Rule number 5: «The objective comes first». Not only do we need to prioritize our purpose in life and nurture it every day, but we also need to help our partner prioritize theirs, so that we can have a balanced and mutually stimulating relationship. Where both people can grow together. The way I see it, every couple has 3 ongoing relationships: one between the partners and 2 each with a mutual purpose in life.
Rule number 6: “Win or lose together”. We stop avoiding conflict and instead embrace conflict for what it can give us. What matters is practicing and learning to argue in a respectful and effective manner, never destructive or an end in itself.
Rule number 7: “Don’t chase after the end of the story.” Breaking up and ending a relationship is always a difficult choice, but sometimes you need to make it and there’s a lot to be learned in these moments. Take your time and after a relationship is over, take the time to reflect and heal your heart before looking for something else.
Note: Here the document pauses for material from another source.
Genes (1282): A2M, ABCC4, ACO1, ACTA1, ACTG1, ACVR1B, ACVR1C, ACVR2A, ACVR2B, ACVRL1, ADAR, ADCYAP1R1, ADIPOQ, ADIPOR1, ADIPOR2, ADM, ADM2, ADRB1, ADRB2, ADRM1, AEN, AGER, AGRP, AGT, AGTR1, AGTR2, AHNAK, AKT1, AKT2, AKT3, ALB, AMBN, AMELX, AMH, AMHR2, ANGPT1, ANGPT4, ANGPTL1, ANGPTL2, ANGPTL3, ANGPTL4, ANGPTL5, ANGPTL6, ANGPTL7, ANXA6, AP3B1, APLN, APLNR, APOBEC3A, APOBEC3C, APOBEC3F, APOBEC3G, APOBEC3H, APOD, APOH, APOM, AQP9, AR, ARAF, AREG, ARG2, ARRB1, ARTN, AVP, AVPR1A, AVPR1B, AVPR2, AZGP1, AZU1, B2M, BACH2, BCL10, BCL3, BDNF, BECN1, BID, BIRC5, BLNK, BMP1, BMP10, BMP15, BMP2, BMP3, BMP4, BMP5, BMP6, BMP7, BMP8A, BMP8B, BMPR1A, BMPR1B, BMPR2, BPHL, BPI, BRAF, BRD8, BST2, BTC, BTK, C3, C3AR1, C5, C5AR1, C8G, CACYBP, CALCA, CALCB, CALCR, CALCRL, CALR, CAMP, CANX, CARD11, CASP3, CAT, CBL, CBLB, CBLC, CCK, CCL1, CCL11, CCL13, CCL14, CCL15, CCL16, CCL17, CCL18, CCL19, CCL2, CCL20, CCL21, CCL22, CCL23, CCL24, CCL25, CCL26, CCL27, CCL28, CCL3, CCL3L1, CCL4, CCL4L2, CCL5, CCL7, CCL8, CCR1, CCR10, CCR3, CCR4, CCR5, CCR6, CCR7, CCR8, CCR9, CCRL2, CD14, CD19, CD1A, CD1B, CD1C, CD1D, CD1E, CD209, CD22, CD244, CD247, CD28, CD320, CD3D, CD3E, CD3G, CD4, CD40, CD40LG, CD48, CD70, CD72, CD74, CD79A, CD79B, CD81, CD86, CD8A, CD8B, CDC42, CDH1, CDK4, CELA1, CER1, CETP, CGA, CGB2, CGB5, CGB7, CGB8, CHGA, CHGB, CHIT1, CHP2, CHUK, CIITA, CKLF, CLCF1, CLDN4, CLEC11A, CLEC4M, CMA1, CMKLR1, CMTM1, CMTM2, CMTM3, CMTM4, CMTM5, CMTM6, CMTM7, CMTM8, CNTF, CNTFR, COLEC10, COLEC12, CORT, CR2, CRABP1, CRABP2, CREB1, CRH, CRHR1, CRHR2, CRIM1, CRIPTO, CRLF1, CRLF2, CRLF3, CRP, CSF1, CSF1R, CSF2, CSF2RA, CSF2RB, CSF3, CSF3R, CSH1, CSH2, CSHL1, CSK, CSPG5, CSRP1, CST4, CTF1, CTLA4, CTSB, CTSE, CTSG, CTSS, CX3CL1, CX3CR1, CXCL1, CXCL10, CXCL11, CXCL12, CXCL13, CXCL14, CXCL16, CXCL17, CXCL2, CXCL3, CXCL5, CXCL6, CXCL9, CXCR3, CXCR4, CXCR5, CXCR6, CYBB, CYLD, CYSLTR1, CYSLTR2, DAXX, DCD, DCK, DDX17, DEFA3, DEFA4, DEFA5, DEFA6, DEFB1, DEFB103A, DEFB103B, DEFB104A, DEFB105B, DEFB106A, DEFB107B, DEFB108B, DEFB112, DEFB115, DEFB116, DEFB118, DEFB119, DEFB121, DEFB123, DEFB124, DEFB125, DEFB126, DEFB127, DEFB128, DEFB129, DEFB132, DEFB134, DEFB136, DES, DHX58, DKK1, DLL4, DMBT1, DUOX1, DUOX2, EBI3, ECD, EDN1, EDN2, EDN3, EDNRA, EDNRB, EED, EGF, EGFR, EIF2AK2, ELANE, ELAVL1, ELN, ENG, EPGN, EPO, EPOR, ERAP1, ERAP2, EREG, ESM1, ESR1, ESR2, ESRRA, ESRRB, ESRRG, F2R, F2RL1, FABP12, FABP2, FABP3, FABP4, FABP5, FABP6, FABP7, FABP9, FAM3B, FAM3C, FAM3D, FAS, FASLG, FCER1G, FCGR2B, FCGR3A, FCGR3B, FCGRT, FCN2, FGA, FGF1, FGF10, FGF11, FGF12, FGF13, FGF14, FGF16, FGF17, FGF18, FGF19, FGF2, FGF20, FGF21, FGF22, FGF23, FGF3, FGF4, FGF5, FGF6, FGF7, FGF8, FGF9, FGFR1, FGFR2, FGFR3, FGFR4, FGFRL1, FGR, FIGNL2, FLT1, FLT3, FLT3LG, FLT4, FOS, FPR1, FPR2, FSHB, FSHR, FURIN, FYN, GAL, GALP, GALR2, GALR3, GAST, GBP2, GCG, GCGR, GDF10, GDF11, GDF15, GDF2, GDF3, GDF5, GDF6, GDF7, GDF9, GDNF, GFAP, GH1, GH2, GHR, GHRH, GHRHR, GHRL, GHSR, GIP, GIPR, GKN1, GLP1R, GLP2R, GMFB, GMFG, GNAI1, GNLY, GNRH1, GNRH2, GNRHR, GPHA2, GPHB5, GPI, GPR17, GPR32, GPR33, GRAP2, GRB2, GREM1, GREM2, GRN, GRP, GSK3B, GUCA2A, GZMB, HAMP, HBEGF, HCK, HCST, HDAC1, HDGF, HFE, HGF, HLA-A, HLA-B, HLA-C, HLA-DMA, HLA-DMB, HLA-DOA, HLA-DOB, HLA-DPA1, HLA-DPB1, HLA-DQA1, HLA-DQA2, HLA-DQB1, HLA-DRA, HLA-DRB1, HLA-DRB5, HLA-E, HLA-F, HLA-G, HMGB1, HMOX1, HNF4A, HNF4G, HRAS, HRG, HSP90AA1, HSP90AB1, HSPA1A, HSPA1B, HSPA1L, HSPA2, HSPA4, HSPA5, HSPA6, HSPA8, HTN1, HTN3, HTR1A, HTR3A, HTR3B, HTR3C, HTR3D, HTR3E, IAPP, ICAM1, ICAM2, ICOS, IDO1, IFI30, IFIH1, IFITM1, IFNA1, IFNA10, IFNA13, IFNA14, IFNA16, IFNA17, IFNA2, IFNA21, IFNA4, IFNA5, IFNA6, IFNA8, IFNAR1, IFNAR2, IFNB1, IFNE, IFNG, IFNGR1, IFNGR2, IFNK, IFNW1, IGF1, IGF1R, IGF2, IGF2R, IGL, IKBKB, IKBKE, IKBKG, IL10, IL10RA, IL10RB, IL11, IL11RA, IL12A, IL12B, IL12RB1, IL12RB2, IL13, IL13RA1, IL13RA2, IL15, IL15RA, IL16, IL17A, IL17B, IL17C, IL17D, IL17F, IL17RA, IL17RB, IL17RC, IL17RD, IL17RE, IL18, IL18R1, IL18RAP, IL19, IL1A, IL1B, IL1R1, IL1R2, IL1RAP, IL1RN, IL2, IL20, IL20RA, IL20RB, IL21, IL21R, IL22, IL22RA1, IL22RA2, IL23A, IL23R, IL24, IL25, IL26, IL27, IL27RA, IL2RA, IL2RB, IL2RG, IL3, IL31, IL31RA, IL32, IL33, IL33R, IL34, IL36R, IL38, IL3RA, IL4, IL4R, IL5, IL5RA, IL6, IL6R, IL6ST, IL7, IL7R, IL9, IL9R, ILK, INHA, INHBA, INHBB, INHBC, INHBE, INPP5D, INS, INS-IGF2, INSL3, INSL4, INSL5, INSL6, INSR, IREB2, IRF1, IRF3, IRF5, IRF7, IRF9, ISG15, ISG20, ISG20L2, ITGAL, ITGAV, ITGB2, ITK, JAG1, JAG2, JAK1, JAK2, JUN, JUND, KCNH2, KDR, KIR2DL1, KIR2DL3, KIR2DL4, KIR2DS4, KIR3DL1, KIR3DL2, KIR3DL3, KITLG, KL, KLKB1, KLRC1, KLRC2, KLRC3, KLRC4, KLRD1, KLRK1, KNG1, KRAS, LACRT, LALBA, LANCL1, LAT, LBP, LCK, LCN1, LCN10, LCN12, LCN15, LCN2, LCN6, LCN8, LCN9, LCNL1, LCP2, LEAP2, LECT2, LEFTY1, LEFTY2, LEP, LEPR, LGMN, LGR4, LGR5, LGR6, LHB, LHCGR, LIF, LIFR, LILRB3, LIMS1, LMBR1, LMBR1L, LOC102724971, LPA, LRP1, LRSAM1, LTA, LTB, LTB4R, LTB4R2, LTBP1, LTBP2, LTBP3, LTBP4, LTBR, LTF, LYN, LYZ, MALT1, MAP2K1, MAP2K2, MAP3K14, MAP3K8, MAPK1, MAPK14, MAPK3, MAPK8, MAPT, MARCO, MASP1, MASP2, MAVS, MBL2, MC1R, MC2R, MC3R, MC4R, MCHR1, MCHR2, MDK, MET, MIA, MICA, MICB, MIF, MLN, MLNR, MMP12, MMP9, MPL, MPO, MR1, MSR1, MSTN, MTNR1A, MTNR1B, MUC4, MUC5AC, MX1, MX2, NAMPT, NCK1, NCK2, NCOR2, NCR1, NCR2, NCR3, NDP, NDRG1, NEDD4, NENF, NEO1, NFAT5, NFATC1, NFATC2, NFATC3, NFATC4, NFKB1, NFKBIA, NFKBIB, NFKBIE, NFKBIZ, NFYA, NFYB, NFYC, NGF, NGFR, NLRX1, NMB, NMBR, NOD1, NOD2, NODAL, NOS1, NOS2, NOX1, NOX3, NOX4, NOX5, NPPA, NPPB, NPPC, NPR1, NPR3, NPY, NR0B1, NR0B2, NR1D1, NR1D2, NR1H2, NR1H3, NR1H4, NR1I2, NR1I3, NR2C1, NR2C2, NR2E1, NR2E3, NR2F1, NR2F2, NR2F6, NR3C1, NR3C2, NR4A1, NR4A2, NR4A3, NR5A1, NR5A2, NR6A1, NRAS, NRG1, NRG2, NRG3, NRG4, NRP1, NRP2, NRTN, NTF3, NTF4, NTS, NUDT6, OAS1, OASL, OBP2A, OBP2B, OGFR, OGN, OLR1, OPRD1, OPRK1, OPRL1, OPRM1, ORM1, ORM2, OSGIN1, OSM, OSMR, OSTN, OXT, OXTR, PAEP, PAK1, PAK2, PAK3, PAK4, PAK6, PCSK1, PCSK2, PDCD1, PDF, PDGFA, PDGFB, PDGFC, PDGFD, PDGFRA, PDGFRB, PDGFRL, PDIA2, PDIA3, PDK1, PDYN, PENK, PF4, PF4V1, PGC, PGF, PGLYRP1, PGLYRP2, PGLYRP3, PGLYRP4, PGR, PGRMC2, PI15, PI3, PIK3CA, PIK3CB, PIK3CD, PIK3CG, PIK3R1, PIK3R2, PIK3R3, PIK3R5, PLA2G2A, PLAU, PLAUR, PLCG1, PLCG2, PLSCR1, PLTP, PLXNA1, PLXNA2, PLXNA3, PLXNA4, PLXNB1, PLXNB2, PLXNB3, PLXNC1, PLXND1, PMCH, PML, PMP2, PNOC, POMC, PPARA, PPARD, PPARG, PPBP, PPIA, PPP3CA, PPP3CB, PPP3CC, PPP3R1, PPP3R2, PPP4C, PPY, PRDX1, PRDX2, PRF1, PRKCA, PRKCB, PRKCG, PRKCQ, PRL, PRLH, PRLHR, PRLR, PROC, PROCR, PROK1, PROK2, PRTN3, PSMB8, PSMC1, PSMC2, PSMC3, PSMC4, PSMC5, PSMC6, PSMD1, PSMD10, PSMD11, PSMD13, PSMD14, PSMD2, PSMD3, PSMD4, PSMD5, PSMD6, PSMD7, PSMD8, PSME1, PSME2, PSME3, PSPN, PTAFR, PTGDR, PTGDS, PTGER1, PTGER2, PTGER3, PTGER4, PTGFR, PTGS2, PTH, PTH1R, PTH2, PTH2R, PTHLH, PTK2, PTK2B, PTN, PTPN11, PTPN6, PTPRC, PTX3, PYY, QRFP, R3HDML, RABEP1, RABEP2, RAC1, RAC2, RAC3, RAET1E, RAET1G, RAET1L, RAF1, RARA, RARB, RARG, RASGRP1, RASGRP3, RBP1, RBP2, RBP4, RBP5, RBP7, REG1A, REG3G, RELA, RELB, RETN, RETNLB, RFX5, RFXANK, RFXAP, RHOA, RIGI, RLN1, RLN2, RLN3, RNASE2, RNASE3, RNASE7, RNASEL, ROBO1, ROBO2, ROBO3, RORA, RORB, RORC, RSAD2, RXFP1, RXFP2, RXFP3, RXRA, RXRB, RXRG, S100A1, S100A10, S100A11, S100A12, S100A13, S100A14, S100A16, S100A2, S100A3, S100A5, S100A6, S100A7, S100A7A, S100A8, S100A9, S100B, S100G, S100P, S100Z, S1PR1, S1PR2, SAA1, SAA2, SBDS, SCG2, SCGB3A1, SCT, SCTR, SDC1, SDC2, SDC3, SDC4, SECTM1, SEMA3A, SEMA3B, SEMA3C, SEMA3D, SEMA3E, SEMA3F, SEMA3G, SEMA4A, SEMA4B, SEMA4C, SEMA4D, SEMA4F, SEMA4G, SEMA5A, SEMA5B, SEMA6A, SEMA6B, SEMA6C, SEMA6D, SEMA7A, SEMG1, SEMG2, SERPINA3, SERPIND1, SFTPA1, SFTPA2, SFTPD, SH2D1A, SH2D1B, SH3BP2, SHC1, SHC2, SHC3, SHC4, SKIC2, SLC10A2, SLC11A1, SLC22A17, SLC29A3, SLC40A1, SLIT1, SLIT2, SLPI, SLURP1, SOCS1, SOCS3, SOD1, SORT1, SOS1, SOS2, SP1, SPAG11A, SPAG11B, SPINK5, SPP1, SRC, SST, SSTR1, SSTR2, SSTR5, STAB2, STAT1, STAT3, STC1, STC2, SYK, SYTL1, TAC1, TACR1, TANK, TAP1, TAP2, TAPBP, TAPBPL, TBK1, TCF7L2, TCHHL1, TEC, TEK, TFR2, TFRC, TG, TGFA, TGFB1, TGFB2, TGFB3, TGFBR1, TGFBR2, TGFBR3, THBS1, THPO, THRA, THRB, TIE1, TINAGL1, TK2, TLR1, TLR2, TLR3, TLR4, TLR7, TLR8, TMPRSS6, TMSB10, TMSB15A, TMSB15B, TMSB4X, TMSB4Y, TNC, TNF, TNFAIP3, TNFRSF10A, TNFRSF10B, TNFRSF10C, TNFRSF10D, TNFRSF11A, TNFRSF11B, TNFRSF12A, TNFRSF13B, TNFRSF13C, TNFRSF14, TNFRSF17, TNFRSF18, TNFRSF19, TNFRSF1A, TNFRSF1B, TNFRSF21, TNFRSF25, TNFRSF4, TNFRSF8, TNFRSF9, TNFSF10, TNFSF11, TNFSF12, TNFSF13, TNFSF13B, TNFSF14, TNFSF15, TNFSF18, TNFSF4, TNFSF8, TNFSF9, TOR2A, TPM2, TPT1, TRAF3, TRH, TRHR, TRIM22, TRIM27, TRIM5, TRPC4AP, TSHB, TSHR, TSLP, TUBB3, TXK, TXLNA, TYK2, TYMP, TYROBP, UBR1, UBXN1, UCN, UCN2, UCN3, ULBP1, ULBP2, ULBP3, UMODL1, UNC93B1, UTS2, VAV1, VAV2, VAV3, VCAM1, VDR, VEGFA, VEGFB, VEGFC, VGF, VIM, VIP, VIPR1, VIPR2, VTN, WFDC2, WFIKKN1, WNT5A, XCL1, XCL2, XCR1, ZAP70, ZC3HAV1, ZC3HAV1L, ZYX
Column: Table_2.XLSX-免疫基因集-ID
Caption: Click here for additional data file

Rule number 8: “Love again and again.” Love is actually a bigger feeling than we realize. The idea is to recognize it in its various forms and experience it more widely. For example love for parents, for siblings, for friends, for animals. It’s always about love.”
Assuming that each rule is equally important, do you think one of the 8 is particularly relevant?
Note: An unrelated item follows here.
Source: Rummagene, which extracts columns of genes from supplementary tables. Genes are given as human symbols even where the study used another organism, and not in the table's order.

Genes (11): BBS9 C12orf57 C2 C3 C4A C5 C6 C7 C9 PLAC8 SUPT20H
Column: pc4c00082_si_001.pdf-2-Carbon

Paper: PMC11863155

«They can be more or less important and useful at different stages of our lives and in our relationships. For example, if a person has never spent time alone and doesn’t feel connected to themselves, rule #1. 1 may be your preference. If, on the other hand, what is lacking is an objective, rule n. 5 can be inspirational.”
Are there any signs in your experience that indicate we have met the right person?
“One of the biggest indicators is whether you feel you can grow with the other person. Relationships where one person wants to grow as a couple and the other doesn’t tend to be complicated.”
How has the way he loves changed since meeting his wife?
“I have learned a lot living with my wife, Radhi. He is my teacher! I learned with my wife that a partner is not there to meet your needs or fill your gaps. Radhi and I try to support each other in our individual projects and thus we connect from different living spaces, positively influencing each other. Growing up together.”
You have been married for many years. Is there any secret to not taking each other for granted when you’ve been together for a long time?
“While writing this book, I came across research that indicated that most long-term relationships end because one person loses touch with the other. Which means stop making an effort to feel connected and close. For example, no longer try to ask small but important questions like: “How was your day today?”“Do you have something to worry about?”, “Do you need to talk?”. These are small but fundamental daily gestures of commitment. My advice is to work out every day to stay connected. Ask your partner questions and listen honestly”.
He talked about having a constructive debate with his partner. But how is this done in practice?
“We have to change the way we conduct discussions and quarrels. When there is a disagreement we always think that the problem is with our partner. But it is not so. The cause of the discord or misunderstanding is the problem: You and your partner are a team that needs to find a way to deal with it together., This change of mindset can bear great fruit. And then I advise you, when you are arguing, don’t do it sitting opposite each other: sitting together will serve to remind each other that you are united on the same side. And it will be very easy to reach a positive resolution of the dispute, I guarantee it ».
Do you have any favorite quotes about love to share with us?
“To love is not to look at each other but to look together in the same direction”. From Little Princess by Antoine de Saint-Exupery».